Source records below:

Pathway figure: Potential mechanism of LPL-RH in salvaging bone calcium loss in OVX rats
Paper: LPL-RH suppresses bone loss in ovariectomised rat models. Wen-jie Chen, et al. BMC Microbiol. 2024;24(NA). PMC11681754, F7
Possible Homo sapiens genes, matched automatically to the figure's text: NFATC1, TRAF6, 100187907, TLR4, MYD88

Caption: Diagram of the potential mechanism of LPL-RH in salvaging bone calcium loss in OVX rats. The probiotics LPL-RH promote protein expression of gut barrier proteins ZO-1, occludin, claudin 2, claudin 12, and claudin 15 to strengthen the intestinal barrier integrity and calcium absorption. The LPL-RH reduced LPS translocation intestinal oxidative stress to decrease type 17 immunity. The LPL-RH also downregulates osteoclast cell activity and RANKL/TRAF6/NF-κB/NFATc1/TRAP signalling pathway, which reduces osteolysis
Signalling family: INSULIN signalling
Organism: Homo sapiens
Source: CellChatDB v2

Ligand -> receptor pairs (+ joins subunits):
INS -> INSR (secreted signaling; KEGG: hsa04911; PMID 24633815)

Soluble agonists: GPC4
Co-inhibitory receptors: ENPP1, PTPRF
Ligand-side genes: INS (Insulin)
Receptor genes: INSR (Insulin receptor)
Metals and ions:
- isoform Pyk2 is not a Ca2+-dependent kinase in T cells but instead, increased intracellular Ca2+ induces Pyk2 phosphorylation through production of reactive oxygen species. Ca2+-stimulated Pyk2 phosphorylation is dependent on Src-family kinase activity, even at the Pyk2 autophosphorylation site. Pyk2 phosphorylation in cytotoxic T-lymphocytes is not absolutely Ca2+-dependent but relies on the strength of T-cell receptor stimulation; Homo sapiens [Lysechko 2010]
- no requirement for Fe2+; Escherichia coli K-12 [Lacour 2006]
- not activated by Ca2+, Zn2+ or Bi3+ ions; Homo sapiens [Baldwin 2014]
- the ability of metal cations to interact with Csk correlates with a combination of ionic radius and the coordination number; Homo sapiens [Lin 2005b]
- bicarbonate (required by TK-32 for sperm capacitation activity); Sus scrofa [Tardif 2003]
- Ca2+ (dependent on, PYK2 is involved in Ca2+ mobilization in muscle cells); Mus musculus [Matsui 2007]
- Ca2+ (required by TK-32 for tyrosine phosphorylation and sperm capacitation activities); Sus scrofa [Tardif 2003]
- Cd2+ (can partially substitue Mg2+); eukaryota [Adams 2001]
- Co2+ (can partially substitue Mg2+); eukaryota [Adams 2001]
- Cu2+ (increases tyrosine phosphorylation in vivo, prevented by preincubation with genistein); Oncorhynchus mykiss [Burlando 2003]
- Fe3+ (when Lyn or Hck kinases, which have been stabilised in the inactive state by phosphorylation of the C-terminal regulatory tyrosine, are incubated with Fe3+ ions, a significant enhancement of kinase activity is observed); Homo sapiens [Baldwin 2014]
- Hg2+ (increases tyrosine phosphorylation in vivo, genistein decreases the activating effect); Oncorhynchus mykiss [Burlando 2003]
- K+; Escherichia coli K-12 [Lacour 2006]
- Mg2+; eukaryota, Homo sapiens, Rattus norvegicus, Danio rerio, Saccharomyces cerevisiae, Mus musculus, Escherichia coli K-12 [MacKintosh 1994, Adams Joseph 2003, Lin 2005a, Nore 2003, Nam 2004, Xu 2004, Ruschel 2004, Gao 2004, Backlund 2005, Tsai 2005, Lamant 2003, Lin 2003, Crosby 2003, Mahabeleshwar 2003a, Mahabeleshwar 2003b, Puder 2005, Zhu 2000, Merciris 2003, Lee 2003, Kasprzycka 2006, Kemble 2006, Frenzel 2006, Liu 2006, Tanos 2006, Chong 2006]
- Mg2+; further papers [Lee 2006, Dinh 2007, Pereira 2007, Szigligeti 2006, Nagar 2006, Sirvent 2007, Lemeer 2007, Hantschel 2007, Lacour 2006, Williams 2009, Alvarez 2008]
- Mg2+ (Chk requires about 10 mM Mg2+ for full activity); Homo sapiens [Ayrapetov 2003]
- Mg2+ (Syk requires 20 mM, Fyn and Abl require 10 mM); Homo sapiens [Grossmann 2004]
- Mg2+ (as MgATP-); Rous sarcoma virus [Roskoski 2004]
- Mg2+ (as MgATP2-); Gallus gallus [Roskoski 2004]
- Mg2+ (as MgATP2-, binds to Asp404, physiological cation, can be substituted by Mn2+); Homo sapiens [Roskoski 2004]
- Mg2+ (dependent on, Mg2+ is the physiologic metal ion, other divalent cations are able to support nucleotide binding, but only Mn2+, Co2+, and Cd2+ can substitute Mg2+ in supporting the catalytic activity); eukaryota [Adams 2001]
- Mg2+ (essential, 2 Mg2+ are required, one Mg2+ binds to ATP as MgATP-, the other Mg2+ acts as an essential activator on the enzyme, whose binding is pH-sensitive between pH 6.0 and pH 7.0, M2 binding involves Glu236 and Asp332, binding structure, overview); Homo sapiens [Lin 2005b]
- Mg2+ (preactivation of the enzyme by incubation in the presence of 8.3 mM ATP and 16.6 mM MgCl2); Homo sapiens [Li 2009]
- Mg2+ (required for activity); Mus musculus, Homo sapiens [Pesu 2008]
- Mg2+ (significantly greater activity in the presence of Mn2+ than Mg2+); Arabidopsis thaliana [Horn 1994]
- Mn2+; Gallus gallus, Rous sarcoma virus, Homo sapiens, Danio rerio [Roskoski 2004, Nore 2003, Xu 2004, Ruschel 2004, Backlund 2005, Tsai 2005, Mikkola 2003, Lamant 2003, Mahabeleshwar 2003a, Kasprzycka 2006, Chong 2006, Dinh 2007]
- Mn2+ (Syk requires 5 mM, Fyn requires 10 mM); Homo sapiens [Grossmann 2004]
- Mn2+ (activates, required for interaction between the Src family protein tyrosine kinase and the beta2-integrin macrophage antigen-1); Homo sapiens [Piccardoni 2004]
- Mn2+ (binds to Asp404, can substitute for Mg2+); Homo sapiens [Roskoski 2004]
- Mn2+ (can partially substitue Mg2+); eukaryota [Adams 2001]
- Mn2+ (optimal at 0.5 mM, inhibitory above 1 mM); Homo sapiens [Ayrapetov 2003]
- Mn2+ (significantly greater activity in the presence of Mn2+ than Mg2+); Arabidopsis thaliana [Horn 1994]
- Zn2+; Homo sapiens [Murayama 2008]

End of Source records.
Source records below:

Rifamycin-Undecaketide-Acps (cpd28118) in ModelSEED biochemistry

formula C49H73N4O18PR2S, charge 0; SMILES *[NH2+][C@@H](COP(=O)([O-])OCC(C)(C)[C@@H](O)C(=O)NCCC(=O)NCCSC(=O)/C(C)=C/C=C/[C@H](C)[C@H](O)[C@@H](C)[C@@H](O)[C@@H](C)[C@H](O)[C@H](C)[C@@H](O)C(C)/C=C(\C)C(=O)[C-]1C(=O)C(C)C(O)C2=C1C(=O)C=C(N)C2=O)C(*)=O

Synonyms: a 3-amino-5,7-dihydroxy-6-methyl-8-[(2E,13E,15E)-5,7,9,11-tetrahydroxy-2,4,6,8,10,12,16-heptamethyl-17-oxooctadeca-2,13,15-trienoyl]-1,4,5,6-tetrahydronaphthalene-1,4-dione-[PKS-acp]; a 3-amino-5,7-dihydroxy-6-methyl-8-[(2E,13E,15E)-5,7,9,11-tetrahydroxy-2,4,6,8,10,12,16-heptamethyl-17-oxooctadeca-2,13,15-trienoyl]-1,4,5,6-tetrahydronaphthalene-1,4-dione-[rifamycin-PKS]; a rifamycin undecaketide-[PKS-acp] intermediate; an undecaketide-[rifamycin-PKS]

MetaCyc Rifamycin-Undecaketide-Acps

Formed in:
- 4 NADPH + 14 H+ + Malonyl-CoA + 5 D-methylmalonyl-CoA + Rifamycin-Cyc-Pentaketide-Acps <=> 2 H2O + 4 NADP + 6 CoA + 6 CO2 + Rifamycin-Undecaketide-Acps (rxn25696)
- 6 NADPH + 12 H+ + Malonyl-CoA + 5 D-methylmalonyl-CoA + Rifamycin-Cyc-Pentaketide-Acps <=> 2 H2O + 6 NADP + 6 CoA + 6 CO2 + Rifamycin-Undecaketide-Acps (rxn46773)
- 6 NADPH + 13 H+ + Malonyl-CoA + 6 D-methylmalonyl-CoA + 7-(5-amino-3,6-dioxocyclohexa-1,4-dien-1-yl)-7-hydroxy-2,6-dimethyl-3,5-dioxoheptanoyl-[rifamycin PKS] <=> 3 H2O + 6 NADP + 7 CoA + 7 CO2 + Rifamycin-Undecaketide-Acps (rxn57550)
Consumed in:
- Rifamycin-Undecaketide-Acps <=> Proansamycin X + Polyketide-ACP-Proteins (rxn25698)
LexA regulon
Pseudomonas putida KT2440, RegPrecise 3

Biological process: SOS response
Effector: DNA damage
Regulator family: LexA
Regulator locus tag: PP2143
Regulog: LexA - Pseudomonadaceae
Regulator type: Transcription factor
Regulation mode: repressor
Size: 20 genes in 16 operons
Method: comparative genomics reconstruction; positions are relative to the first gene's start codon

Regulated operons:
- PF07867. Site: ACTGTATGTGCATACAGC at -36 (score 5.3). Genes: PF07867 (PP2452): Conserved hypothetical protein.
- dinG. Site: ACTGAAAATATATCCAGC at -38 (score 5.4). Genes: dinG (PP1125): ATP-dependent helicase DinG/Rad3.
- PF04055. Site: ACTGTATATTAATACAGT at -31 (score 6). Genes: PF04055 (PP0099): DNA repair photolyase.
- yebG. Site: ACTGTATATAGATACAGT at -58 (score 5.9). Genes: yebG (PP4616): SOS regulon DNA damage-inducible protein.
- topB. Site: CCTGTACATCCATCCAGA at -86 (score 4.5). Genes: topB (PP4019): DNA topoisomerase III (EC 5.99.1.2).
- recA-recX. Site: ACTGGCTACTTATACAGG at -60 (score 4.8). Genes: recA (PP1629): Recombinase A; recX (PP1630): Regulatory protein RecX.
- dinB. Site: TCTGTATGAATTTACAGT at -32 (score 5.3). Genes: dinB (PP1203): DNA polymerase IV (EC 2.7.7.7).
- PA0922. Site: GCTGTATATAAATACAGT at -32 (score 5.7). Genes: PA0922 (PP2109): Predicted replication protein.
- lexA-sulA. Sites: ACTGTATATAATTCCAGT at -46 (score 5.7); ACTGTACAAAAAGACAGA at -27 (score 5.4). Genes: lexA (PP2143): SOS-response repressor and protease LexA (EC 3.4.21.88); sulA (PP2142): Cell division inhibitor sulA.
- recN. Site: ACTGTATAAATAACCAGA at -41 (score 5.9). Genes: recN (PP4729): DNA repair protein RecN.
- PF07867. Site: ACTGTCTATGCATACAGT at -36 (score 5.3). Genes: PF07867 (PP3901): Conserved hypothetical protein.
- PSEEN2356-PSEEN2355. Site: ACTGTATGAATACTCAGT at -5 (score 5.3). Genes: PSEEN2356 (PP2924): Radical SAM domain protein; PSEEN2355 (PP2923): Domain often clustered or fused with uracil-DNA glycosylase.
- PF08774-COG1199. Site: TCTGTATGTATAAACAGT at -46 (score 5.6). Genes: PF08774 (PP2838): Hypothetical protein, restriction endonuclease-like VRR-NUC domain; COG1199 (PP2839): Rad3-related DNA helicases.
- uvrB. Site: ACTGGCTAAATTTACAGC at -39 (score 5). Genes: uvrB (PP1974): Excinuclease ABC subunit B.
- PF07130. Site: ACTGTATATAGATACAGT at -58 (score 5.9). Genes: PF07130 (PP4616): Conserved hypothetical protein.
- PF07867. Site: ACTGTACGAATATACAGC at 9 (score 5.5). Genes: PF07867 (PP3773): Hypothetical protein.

End of Source records.

* [Exercise]
Only lines holding the word "cations" belong in the answer; copy all of them from the records.

* [Written answer]
- the ability of metal cations to interact with Csk correlates with a combination of ionic radius and the coordination number; Homo sapiens [Lin 2005b]
- Mg2+ (dependent on, Mg2+ is the physiologic metal ion, other divalent cations are able to support nucleotide binding, but only Mn2+, Co2+, and Cd2+ can substitute Mg2+ in supporting the catalytic activity); eukaryota [Adams 2001]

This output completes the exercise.